Well, yeah. I think that’s intentional, or at least inherent in their explanation of why this quiz is different from others and not junk science. FTA (emphasis mine):

First, the Big Five doesn’t put people into neat personality “types,” because that’s not how personalities really work. Instead, the quiz gives you a score on five different traits […] Every trait is graded on a spectrum, with a few people far out on the extremes and a lot of people in the middle.

So (assuming I’m understanding all this correctly) by definition, most of us are going to be average, more-or-less. Sad, but true, I’m afraid. Where things get interesting is in the differences, the outliers. And it’s probably also why they have an option to compare yourself to a smaller, self-selected, cohort.
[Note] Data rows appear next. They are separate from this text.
Source: Rummagene, which extracts columns of genes from supplementary tables. Genes are given as human symbols even where the study used another organism, and not in the table's order.

Genes (712): ABCA4 ABCD1 ABCD4 ABI1 ABL1 ABL2 ABRAXAS1 ACKR3 ACSL3 ACSL6 ADAM29 AFDN AFF1 AFF3 AFF4 AKAP9 AKT1 AKT2 ALDH2 ALK AMER1 ANKLE1 ANKRD16 APC APEX1 APEX2 APOBEC3A ARHGAP26 ARHGEF12 ARHGEF5 ARID1A ARID2 ARID5B ARL6 ARNT ASPSCR1 ASXL1 ATAD5 ATG10 ATIC ATM ATR ATRX ATXN7 AURKA AXIN2 BABAM1 BAP1 BARD1 BBC3 BCL10 BCL11A BCL11B BCL2 BCL3 BCL6 BCL7A BCL9 BCOR BCR BIRC3 BLM BMP4 BMPR1A BRAF BRCA1 BRCA2 BRD3 BRD4 BRIP1 BTG1 BTK BUB1B CALCR CAMTA1 CANT1 CARD11 CARS1 CASP10 CASP8 CBFA2T3 CBFB CBL CBLB CBLC CCDC6 CCDC88C CCM2 CCNB1IP1 CCND1 CCND2 CCND3 CCNE1 CD274 CD74 CD79A CD79B CDC25A CDC73 CDH1 CDH11 CDK12 CDK4 CDK6 CDKN1A CDKN1C CDKN2A CDKN2C CDX2 CDYL2 CEBPA CEP192 CEP43 CHCHD7 CHEK2 CHIC2 CHN1 CHST9 CIC CIITA CISD3 CLP1 CLPTM1L CLTC CLTCL1 CNBP CNTRL COL1A1 COX11 COX6C CREB1 CREB3L1 CREB3L2 CREBBP CRISPLD2 CRLF2 CRTC1 CRTC3 CTLA4 CTNNB1 CYLD DAXX DCLRE1B DDB1 DDB2 DDIT3 DDX10 DDX5 DDX6 DEK DHX9 DICER1 DIP2B DIS3L2 DKC1 DNM2 DNMT3A DUSP10 EBF1 ECHDC1 ECT2L EDC4 EGFR EIF3H EIF4A2 ELANE ELF4 ELK4 ELL ELL2 ELN EMID1 EML4 EP300 EPCAM EPS15 ERBB2 ERBB4 ERCC1 ERCC2 ERCC3 ERCC4 ERCC5 ERCC6 ERCC8 ERG ESR1 ETV1 ETV4 ETV5 ETV6 EWSR1 EXO1 EXT1 EXT2 EZH2 EZR FANCA FANCB FANCC FANCD2 FANCE FANCF FANCG FANCI FANCL FANCM FAP FBXO11 FBXW7 FCGR2B FCRL4 FEN1 FEV FGFR1 FGFR2 FGFR3 FH FHIT FIP1L1 FLCN FLI1 FLNA FLT3 FNBP1 FOXL2 FOXN2 FOXO1 FOXO3 FOXO4 FOXP1 FRG1 FRG2 FSTL3 FTO FUBP1 FUS G6PC3 GALC GAR1 GAS7 GATA1 GATA2 GATA3 GMPS GNA11 GNAQ GNAS GOLGA5 GOPC GPC3 GPHN GREM1 GSTM1 GSTT1 H3-3A H4C9 HAX1 HERPUD1 HEY1 HIP1 HLF HMGA1 HMGA2 HNF4G HNRNPA2B1 HOOK3 HOXA11 HOXA13 HOXA9 HOXB13 HOXC11 HOXC13 HOXD11 HOXD13 HRAS HSP90AA1 HSP90AB1 IDH1 IDH2 IFNG IGF1 IGF2R IGH IGK IGL IKZF1 IL1B IL2 IL21R IL6ST IL7R IRF4 ITK ITPR1 JAK1 JAK2 JAK3 JAKMIP3 JAZF1 JUN KAT6A KAT6B KDM5A KDM5C KDM6A KDR KDSR KIAA1549 KIF5B KIT KLF6 KLK2 KMT2A KMT2C KMT2D KNL1 KRAS KTN1 LAD1 LAMA5 LASP1 LCK LCP1 LGR6 LHFPL6 LIFR LIG1 LIG3 LIG4 LMO1 LMO2 LPP LRIG3 LRTOMT LSP1 LYL1 MAF MAFB MALT1 MAML2 MAP2K1 MAP2K2 MAP2K4 MAP3K1 MAX MBD4 MDM2 MDM4 MECOM MED12 MEN1 MET MFN2 MGMT MITF MLF1 MLH1 MLH3 MLLT1 MLLT10 MLLT11 MLLT3 MLLT6 MN1 MNX1 MPG MPL MRE11 MRPS30 MRTFA MSH2 MSH3 MSH5 MSH6 MSI2 MSN MTCP1 MTHFR MUC1 MUTYH MXRA7 MYB MYC MYCL MYCN MYD88 MYH6 MYNN MYO1E NAA30 NACA NBN NBPF10 NCKIPSD NCOA1 NCOA2 NCOA4 NDRG1 NEIL1 NEK10 NF1 NF2 NFE2L2 NFIB NFKB2 NHP2 NIF3L1 NIN NKX2-1 NONO NOP10 NOTCH1 NOTCH2 NPAT NPM1 NR4A3 NRAS NSD1 NSD2 NTHL1 NTRK1 NTRK3 NUMA1 NUP214 NUP98 NUTM1 NUTM2A NUTM2B OGG1 OLIG2 OMD OR7C1 OTUD7B OTX2 P2RY8 PALB2 PALLD PARP1 PATZ1 PAX3 PAX5 PAX7 PAX8 PAX9 PBRM1 PBX1 PCM1 PCNA PCSK7 PDCD1LG2 PDE4A PDE4DIP PDGFB PDGFRA PDGFRB PER1 PEX14 PFAS PHF6 PHOX2B PICALM PIK3CA PIK3R1 PIM1 PINK1 PLAG1 PMEL PML PMS1 PMS2 POLB POLD1 POLD2 POLD3 POLD4 POLE POLE2 POLE3 POT1 POU2AF1 POU2AF3 POU5F1 PPARG PPM1D PPP2R1A PRCC PRDM1 PRDM16 PRF1 PRKAR1A PRRX1 PSIP1 PSORS1C1 PTCH1 PTEN PTHLH PTPN11 PTPN13 PTPN5 RAB27A RABEP1 RAD1 RAD17 RAD50 RAD51 RAD51B RAD51C RAD51D RAD52 RAF1 RAG1 RAG2 RALGDS RALY RANBP17 RAP1GDS1 RARA RB1 RBBP8 RBM15 RBM8A RCC2 RECQL RECQL4 RECQL5 REL RELN RET RFC1 RFC2 RFC3 RFC4 RFC5 RHBDF2 RHOH RHPN2 RIN3 RINT1 RMI2 RNF115 RNF213 ROS1 RPA1 RPA2 RPA3 RPL11 RPL22 RPL35A RPL5 RPN1 RPS17 RPS19 RPS24 RPS7 RTEL1 RUNX1 SBDS SCG5 SCN9A SDC4 SDHA SDHAF2 SDHB SDHC SDHD SEPTIN5 SEPTIN6 SEPTIN9 SET SETBP1 SETD2 SF3B1 SFPQ SH2B3 SH2D1A SH3GL1 SHOC2 SHROOM2 SIAH2 SLC34A2 SLC45A3 SLC4A7 SLX4 SMAD4 SMAD7 SMARCA4 SMARCB1 SMC1A SMG7 SMO SMUG1 SNX29 SOCS1 SOS1 SOX2 SPECC1 SPRED1 SRGAP2C SRGAP3 SRSF2 SRSF3 SS18 SS18L1 SSX1 SSX2 SSX4 STK11 STRBP STX11 STXBP2 STXBP4 SUFU SUZ12 SYK TAB1 TAB2 TAF15 TAL1 TAL2 TBX15 TCEA1 TCF12 TCF3 TCF7L1 TCF7L2 TCL1A TCOF1 TDG TENT5C TERT TET1 TET2 TFE3 TFG TFPT TFRC TGFB1 TGFB2 TGFB3 TGFBR1 TGFBR2 TGFBR3 THRAP3 TINF2 TLR4 TLX1 TLX3 TMEM127 TMPRSS2 TNFAIP3 TNFRSF14 TNFRSF17 TOP1 TOX3 TP53 TPM3 TPM4 TPR TRA TRB TRD TRG TRIM24 TRIM27 TRIM31 TRIM33 TRIP11 TSC1 TSC2 TSHR TTL TYK2 TYMS U2AF1 UIMC1 UNC13D USP6 VDR VHL VPS11 VTI1A WAS WDCP WFDC3 WFDC8 WIF1 WRAP53 WRN WT1 WWTR1 XPA XPC XPO1 XRCC1 XRCC2 XRCC3 XRCC4 XRCC5 XRCC6 YWHAE ZBTB16 ZCCHC4 ZMIZ1 ZMYM2 ZNF331 ZNF365 ZNF384 ZNF521 ZNF577 ZNF839 ZRSR2
Column: 13058_2020_1273_MOESM1_ESM.xlsx-Table_S1-Gene
Caption: genes selected for germline mutation analysis in a previous landmark study of cancer predisposition [**1**]  Additional file 1: Table S1. List of the 735 genes selected for germline variant analysis. Data regarding familial syndrome was obtained from the supplementary data of Zhang et al. [15] and updated by literature query. Table S2. List of germline variants retained after filtering. Information about their characteristics and their allele-specific read depths in the tumor. Table S3. Assessment by MutSigCV of the statistical significance of the clustering of somatic mutations in putative cancer genes. Table S4. Clinical characteristics of the affected relatives from which both germline as well as tumor DNA could be obtained. Table S5. Details regarding the multidisciplinary discussion of variants of interest

Genes (139): ABCD4 ABL1 ABL2 AKAP9 ALK ANKLE1 APC APEX1 ATAD5 ATM ATR ATXN7 AURKA AXIN2 BABAM1 BAP1 BARD1 BLM BRCA2 BRIP1 CCDC88C CCNE1 CDH1 CDH11 CDKN2A CDYL2 CEP192 CREBBP CRISPLD2 CTLA4 CYLD DICER1 EDC4 EPCAM ERBB2 ERBB4 ERCC2 ERCC3 ERCC4 ERCC6 ERCC8 EXO1 FANCC FANCD2 FANCE FANCF FANCI FANCM FTO GATA2 IGF2R JAK2 JAKMIP3 KIT LGR6 LIG1 LIG4 MAP3K1 MBD4 MDM2 MEN1 MET MITF MLH1 MLH3 MPG MRE11 MRTFA MSH2 MSH3 MSH5 MSH6 MTHFR MUTYH MYCN MYO1E MYOF NBN NEK10 NF1 NF2 NOTCH1 NOTCH2 NTHL1 NUMA1 OGG1 PALB2 PARP1 PBRM1 PDE4A PDGFRB PEX14 PFAS PML PMS1 PMS2 POLB POLD3 POLE PTPN13 PTPN5 RABEP1 RAD1 RAD50 RAD51B RAD51C RAD52 RALY RBBP8 RECQL RECQL5 RELN RFC1 RIN3 ROS1 SDHD SMARCA4 SMG1 SMG7 SMUG1 SOS1 SUFU TCOF1 TERT TET2 TGFB2 TGFBR1 TGFBR3 TOX3 TP53 TRIM31 TRIM33 TSC1 TSC2 UIMC1 WRN XPA XPC XRCC3
Column: 13058_2020_1273_MOESM1_ESM.xlsx-Table_S2-gene; 13058_2020_1273_MOESM1_ESM.xlsx-Table_S2-gene_ensembl

Genes (28): ABCD4 ALK ATM BARD1 BRCA2 CDH1 CEP192 CRISPLD2 DICER1 EDC4 ERBB2 MLH3 MRE11 MUTYH MYO1E NF2 NTHL1 PALB2 PML PMS1 PMS2 POLD3 RAD51B SDHD SMG1 TP53 TSC2 WRN
Column: 13058_2020_1273_MOESM1_ESM.xlsx-Table_S5-Gene

Paper: PMC7161277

People we know are more interesting than people we don’t, and the smaller sample size will mean different, more relatable, averages.

In any case, I’m not necessarily defending the methodology of this particular quiz. I’m hardly qualified to judge, so there’s a reason I posted in a thread with “possibly untrue” in its title, I suppose. :grin:

But I will say that I am starting to get the appeal of these things. I suspect that we bring a lot of ourselves into the interpretation of any sufficiently vague statement, but even so, when I read things like:

You’re no goody-goody, but you’re also not what the professionals might refer to as “a selfish jerk.”

and,

There are benefits and drawbacks to people on both ends of the spectrum, but if we had to choose a roommate, we’d pick you — someone in the middle.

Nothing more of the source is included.